EXERCISE DESCRIPTION:
Every line in the records below between the one holding "dnaQ (K0I73_10065): DNA" and the one holding "Class: Metabolism >", inclusive, is to be set down exactly; all other lines are to be left out.

── SOURCE RECORDS ──

Pathway: Mismatch repair - Shewanella mesophila
KEGG pathway smes03430
Organism: Shewanella mesophila (Prokaryotes > Bacteria > other Gammaproteobacteria > Shewanella)
Only part of this genome's gene assignments is listed here.
Class: Genetic Information Processing > Replication and repair

Genes:
  sbcB (K0I73_11145): exodeoxyribonuclease I [K01141; EC 3.1.11.1]
  ligA (K0I73_07425): NAD-dependent DNA ligase LigA [K01972; EC 6.5.1.2]
  dnaE (K0I73_06255): DNA polymerase III subunit alpha [K02337; EC 2.7.7.7]
  dnaN (K0I73_00010): DNA polymerase III subunit beta [K02338; EC 2.7.7.7]
  K0I73_14535: DNA polymerase III subunit chi [K02339; EC 2.7.7.7]
  holA (K0I73_04810): DNA polymerase III subunit delta [K02340; EC 2.7.7.7]
  holB (K0I73_11285): DNA polymerase III subunit delta' [K02341; EC 2.7.7.7]
  K0I73_00230: 3'-5' exonuclease [K02342; EC 2.7.7.7]
  K0I73_07490: 3'-5' exonuclease [K02342; EC 2.7.7.7]
  K0I73_09925: 3'-5' exonuclease [K02342; EC 2.7.7.7]
  dnaQ (K0I73_10065): DNA polymerase III subunit epsilon [K02342; EC 2.7.7.7]
  dnaX (K0I73_10660): DNA polymerase III subunit gamma/tau [K02343; EC 2.7.7.7]
  K0I73_16485: single-stranded DNA-binding protein [K03111]
  mutS (K0I73_13145): DNA mismatch repair protein MutS [K03555]
  mutL (K0I73_03120): DNA mismatch repair endonuclease MutL [K03572]
  mutH (K0I73_14065): DNA mismatch repair endonuclease MutH [K03573]
  xseA (K0I73_12800): exodeoxyribonuclease VII large subunit [K03601; EC 3.1.11.6]
  xseB (K0I73_05550): exodeoxyribonuclease VII small subunit [K03602; EC 3.1.11.6]
  uvrD (K0I73_02380): DNA helicase II [K03657; EC 5.6.2.4]
  K0I73_01045: Dam family site-specific DNA-(adenine-N6)-methyltransferase [K06223; EC 2.1.1.72]
  recJ (K0I73_15475): single-stranded-DNA-specific exonuclease RecJ [K07462; EC 3.1.-.-]
# Vitamin B6 metabolism - Qipengyuania profunda
KEGG pathway qpr00750
Organism: Qipengyuania profunda (Prokaryotes > Bacteria > Alphaproteobacteria > Qipengyuania)
Only part of this genome's gene assignments is listed here.
Class: Metabolism > Metabolism of cofactors and vitamins

[Reactions]
2-Oxo-3-hydroxy-4-phosphobutanoate <=> O-Phospho-4-hydroxy-L-threonine. O-Phospho-4-hydroxy-L-threonine + 2-Oxoglutarate <=> 2-Oxo-3-hydroxy-4-phosphobutanoate + L-Glutamate (R05085, EC 2.6.1.52). Catalysed by phosphoserine aminotransferase: SD421_13835.
O-Phospho-4-hydroxy-L-threonine => 2-Amino-3-oxo-4-phosphonooxybutyrate. O-Phospho-4-hydroxy-L-threonine + NAD+ <=> 2-Amino-3-oxo-4-phosphonooxybutyrate + NADH + H+ (R05681, EC 1.1.1.262). Catalysed by 4-hydroxythreonine-4-phosphate dehydrogenase: pdxA (SD421_07885).
2-Amino-3-oxo-4-phosphonooxybutyrate => 3-Amino-2-oxopropyl phosphate. 2-Amino-3-oxo-4-phosphonooxybutyrate <=> 3-Amino-2-oxopropyl phosphate + CO2 (R07406, EC 1.1.1.262). Catalysed by 4-hydroxythreonine-4-phosphate dehydrogenase: pdxA.
O-Phospho-4-hydroxy-L-threonine => 4-Hydroxy-L-threonine. O-Phospho-4-hydroxy-L-threonine + H2O <=> 4-Hydroxy-L-threonine + Orthophosphate (R05086, EC 4.2.3.1). Catalysed by threonine synthase: thrC (SD421_13000).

───

ANSWER TO THIS EXERCISE:
  dnaQ (K0I73_10065): DNA polymerase III subunit epsilon [K02342; EC 2.7.7.7]
  dnaX (K0I73_10660): DNA polymerase III subunit gamma/tau [K02343; EC 2.7.7.7]
  K0I73_16485: single-stranded DNA-binding protein [K03111]
  mutS (K0I73_13145): DNA mismatch repair protein MutS [K03555]
  mutL (K0I73_03120): DNA mismatch repair endonuclease MutL [K03572]
  mutH (K0I73_14065): DNA mismatch repair endonuclease MutH [K03573]
  xseA (K0I73_12800): exodeoxyribonuclease VII large subunit [K03601; EC 3.1.11.6]
  xseB (K0I73_05550): exodeoxyribonuclease VII small subunit [K03602; EC 3.1.11.6]
  uvrD (K0I73_02380): DNA helicase II [K03657; EC 5.6.2.4]
  K0I73_01045: Dam family site-specific DNA-(adenine-N6)-methyltransferase [K06223; EC 2.1.1.72]
  recJ (K0I73_15475): single-stranded-DNA-specific exonuclease RecJ [K07462; EC 3.1.-.-]
# Vitamin B6 metabolism - Qipengyuania profunda
KEGG pathway qpr00750
Organism: Qipengyuania profunda (Prokaryotes > Bacteria > Alphaproteobacteria > Qipengyuania)
Only part of this genome's gene assignments is listed here.
Class: Metabolism > Metabolism of cofactors and vitamins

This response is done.